Die Bundesligisten TV Ingersoll Bühl und Netzhoppers KW-Bestensee bangen um die Lizenz für die kommende Spielzeit.

Wie der Liga-Ausschuss des Deutschen Volleyball-Verbandes (DVV) am Freitag mitteilte, müssen beide Vereine eine Nachlizenzierung bestehen, um auch in der Saison 2015/16 in der deutschen Eliteklasse starten zu dürfen.

Gleiches gilt für den Frauen-Erstligisten Köpenicker SC, der die Lizenz ebenfalls nur unter Vorbehalt erhielt.

Bereits in der Hauptrunde der vergangenen Saison waren den Berlinerinnen vom Lizenzierungs-Ausschuss sechs Punkte abgezogen worden. Der Hauptstadtklub war daraufhin sportlich aus der Liga abgestiegen, bewarb sich allerdings dennoch erneut für die Teilnahme an Liga eins.

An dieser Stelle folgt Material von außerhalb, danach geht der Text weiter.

# Vitamin B6 metabolism - Ehrlichia ruminantium Welgevonden (South Africa)
KEGG pathway eru00750
Organism: Ehrlichia ruminantium Welgevonden (South Africa) (Prokaryotes > Bacteria > Alphaproteobacteria > Ehrlichia)
Class: Metabolism > Metabolism of cofactors and vitamins

## Reactions
3-Amino-2-oxopropyl phosphate => Pyridoxine phosphate. 3-Amino-2-oxopropyl phosphate + 1-Deoxy-D-xylulose 5-phosphate <=> Pyridoxine phosphate + Orthophosphate + 2 H2O (R05838, EC 2.6.99.2). Catalysed by pyridoxine 5-phosphate synthase: pdxJ (Erum2920).
Pyridoxine phosphate => Pyridoxal phosphate. Pyridoxine phosphate + Oxygen <=> Hydrogen peroxide + Pyridoxal phosphate (R00278, EC 1.4.3.5). Catalysed by pyridoxamine 5'-phosphate oxidase: pdxH (Erum1850).
Pyridoxine <=> Pyridoxal. Pyridoxine + Oxygen <=> Pyridoxal + Hydrogen peroxide (R01711, EC 1.4.3.5). Catalysed by pyridoxamine 5'-phosphate oxidase: pdxH.
Pyridoxamine phosphate => Pyridoxal phosphate. Pyridoxamine phosphate + H2O + Oxygen <=> Pyridoxal phosphate + Ammonia + Hydrogen peroxide (R00277, EC 1.4.3.5). Catalysed by pyridoxamine 5'-phosphate oxidase: pdxH.
Pyridoxamine <=> Pyridoxal. Pyridoxamine + H2O + Oxygen <=> Pyridoxal + Ammonia + Hydrogen peroxide (R01710, EC 1.4.3.5). Catalysed by pyridoxamine 5'-phosphate oxidase: pdxH.
92. 3-oxoacyl-[acyl-carrier-protein] synthase (n-C14:0), EC 2.3.1.41
   Dodecanoyl-ACP (n-C12:0ACP) + H+ + Malonyl-[acyl-carrier protein] -> 3-Oxotetradecanoyl-[acyl-carrier protein] + acyl carrier protein + CO2  (cytosol)
   Genes: K7K_RS0107650 and K7K_RS0107625

93. 3-oxoacyl-[acyl-carrier-protein] reductase (n-C14:0), EC 1.1.1.100
   3-Oxotetradecanoyl-[acyl-carrier protein] + H+ + NADPH <-> (R)-3-Hydroxytetradecanoyl-[acyl-carrier protein] + NADP+  (cytosol)
   Genes: K7K_RS0107630

94. 3-hydroxyacyl-[acyl-carrier-protein] dehydratase (n-C14:0), EC 4.2.1.59
   (R)-3-Hydroxytetradecanoyl-[acyl-carrier protein] -> H2O + trans-Tetradec-2-enoyl-[acyl-carrier protein]  (cytosol)

95. enoyl-[acyl-carrier-protein] reductase (NADH) (n-C14:0), EC 1.3.1.9
   H+ + NADH + trans-Tetradec-2-enoyl-[acyl-carrier protein] -> Myristoyl-ACP (n-C14:0ACP) + NAD+  (cytosol)

96. 3-oxoacyl-[acyl-carrier-protein] synthase (n-C16:0), EC 2.3.1.41
   H+ + Malonyl-[acyl-carrier protein] + Myristoyl-ACP (n-C14:0ACP) -> 3-Oxohexadecanoyl-[acyl-carrier protein] + acyl carrier protein + CO2  (cytosol)
   Genes: K7K_RS0107625 and K7K_RS0107650

97. 3-oxoacyl-[acyl-carrier-protein] reductase (n-C16:0), EC 1.1.1.100
   3-Oxohexadecanoyl-[acyl-carrier protein] + H+ + NADPH <-> R-3-hydroxypalmitoyl-[acyl-carrier protein] + NADP+  (cytosol)
   Genes: K7K_RS0107630

98. 3-hydroxyacyl-[acyl-carrier-protein] dehydratase (n-C16:0), EC 4.2.1.59
   R-3-hydroxypalmitoyl-[acyl-carrier protein] -> H2O + trans-Hexadec-2-enoyl-[acyl-carrier protein]  (cytosol)

99. enoyl-[acyl-carrier-protein] reductase (NADH) (n-C16:0), EC 1.3.1.9
   H+ + NADH + trans-Hexadec-2-enoyl-[acyl-carrier protein] -> NAD+ + Palmitoyl-ACP (n-C16:0ACP)  (cytosol)

100. 3-oxoacyl-[acyl-carrier-protein] synthase (n-C18:0), EC 2.3.1.41
   H+ + Malonyl-[acyl-carrier protein] + Palmitoyl-ACP (n-C16:0ACP) -> 3-Oxooctadecanoyl-[acyl-carrier protein] + acyl carrier protein + CO2  (cytosol)
   Genes: K7K_RS0107625 and K7K_RS0107650

101. 3-oxoacyl-[acyl-carrier-protein] reductase (n-C18:0), EC 1.1.1.100
   3-Oxooctadecanoyl-[acyl-carrier protein] + H+ + NADPH <-> (R)-3-Hydroxyoctadecanoyl-[acyl-carrier protein] + NADP+  (cytosol)
   Genes: K7K_RS0107630

102. 3-hydroxyacyl-[acyl-carrier-protein] dehydratase (n-C18:0), EC 4.2.1.59
   (R)-3-Hydroxyoctadecanoyl-[acyl-carrier protein] -> H2O + trans-octadec-2-enoyl-[acyl-carrier protein]  (cytosol)

103. enoyl-[acyl-carrier-protein] reductase (NADH) (n-C18:0), EC 1.3.1.9
   H+ + NADH + trans-octadec-2-enoyl-[acyl-carrier protein] -> NAD+ + Octadecanoyl-ACP (n-C18:0ACP)  (cytosol)

104. Palmitoyl Coenzyme A Hydrolase
   docosanoylcoa + H2O <-> CoA + Behenic acid + H+  (cytosol)
   Genes: K7K_RS0100485 or WP_019805010.1

105. Palmitoyl Coenzyme A Hydrolase, EC 3.1.2.2
   H2O + tetracosanoyl-CoA (n-C24:0CoA) <-> CoA + H+ + lignocerate  (cytosol)
   Genes: K7K_RS0100485 or WP_019805010.1

106. RE3237
   H2O + nervonyl coenzyme A <-> CoA + H+ + nervonate  (cytosol)
   Genes: K7K_RS0100485 or WP_019805010.1

107. RE3238
   11-cis-eicosenoyl-CoA + H2O <-> Eicosenoic acid + CoA + H+  (cytosol)
   Genes: WP_019805010.1 or K7K_RS0100485

108. RE3239
   cis-13-docosenoyl-CoA + H2O <-> CoA + docosenoic acid (C22:1) + H+  (cytosol)
   Genes: WP_019805010.1 or K7K_RS0100485

Genes: K7K_RS0107630, K7K_RS0107650, K7K_RS0107625, K7K_RS0105945, K7K_RS0100485, WP_019805010.1

Subsystem: Fatty acid synthesis
Monobactam biosynthesis in an organism or community that the file does not name
Subsystem of model_aferrooxidans_tese (ruirnunes/MicrobialCommunity), a genome-scale metabolic model of an organism or community that the file does not name. It holds 5 reactions and 4 genes.

reaction | equation | compartment | EC | gene rule | PMID
R00529__cytop: ATP + Sulfate <=> Diphosphate + Adenylyl sulfate | ATP + Sulfate ⇌ Diphosphate + Adenylyl sulfate | cytoplasmic | 2.7.7.4 | Afer_0396 | -
R10147__cytop: L-Aspartate 4-semialdehyde + Pyruvate => (2S,4S)-4-Hydroxy-2,3,4,5-tetrahydrodipicolinate + H2O | L-Aspartate 4-semialdehyde + Pyruvate → (2S,4S)-4-Hydroxy-2,3,4,5-tetrahydrodipicolinate + H2O | cytoplasmic | 4.3.3.7 | Afer_0646 | -
R04199__cytop: (2S,4S)-4-Hydroxy-2,3,4,5-tetrahydrodipicolinate + NADPH + H+ => 2,3,4,5-Tetrahydrodipicolinate + NADP+ + H2O | (2S,4S)-4-Hydroxy-2,3,4,5-tetrahydrodipicolinate + NADPH + H+ → NADP+ + 2,3,4,5-Tetrahydrodipicolinate + H2O | cytoplasmic | 1.17.1.8 | Afer_0645 | -
R04198__cytop: (2S,4S)-4-Hydroxy-2,3,4,5-tetrahydrodipicolinate + NADH + H+ => 2,3,4,5-Tetrahydrodipicolinate + NAD+ + H2O | (2S,4S)-4-Hydroxy-2,3,4,5-tetrahydrodipicolinate + NADH + H+ → 2,3,4,5-Tetrahydrodipicolinate + NAD+ + H2O | cytoplasmic | 1.17.1.8 | Afer_0645 | -
R00480__cytop: ATP + L-Aspartate => ADP + 4-Phospho-L-aspartate | L-Aspartate + ATP → ADP + 4-Phospho-L-aspartate | cytoplasmic | 2.7.2.4 | Afer_0111 | -

Genes: Afer_0396, Afer_0645, Afer_0646, Afer_0111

In der Herren-Bundesliga war dem VC Dresden nach dessen Insolvenzantrag im Dezember mit sofortiger Wirkung die Lizenz entzogen worden.

Liga-Geschäftsführer Klaus-Peter Jung sprach trotz der Sorgenfälle von einem "ordentlichen Ergebnis".

Sieben der insgesamt 23 Antragssteller hatten die Prüfungen ihrer Wirtschaftlichkeit "ohne Auflagen" gemeistert, fünf Vereine mit "moderaten Auflagen" und acht Vereine erhielten "Bedingungen und Auflagen".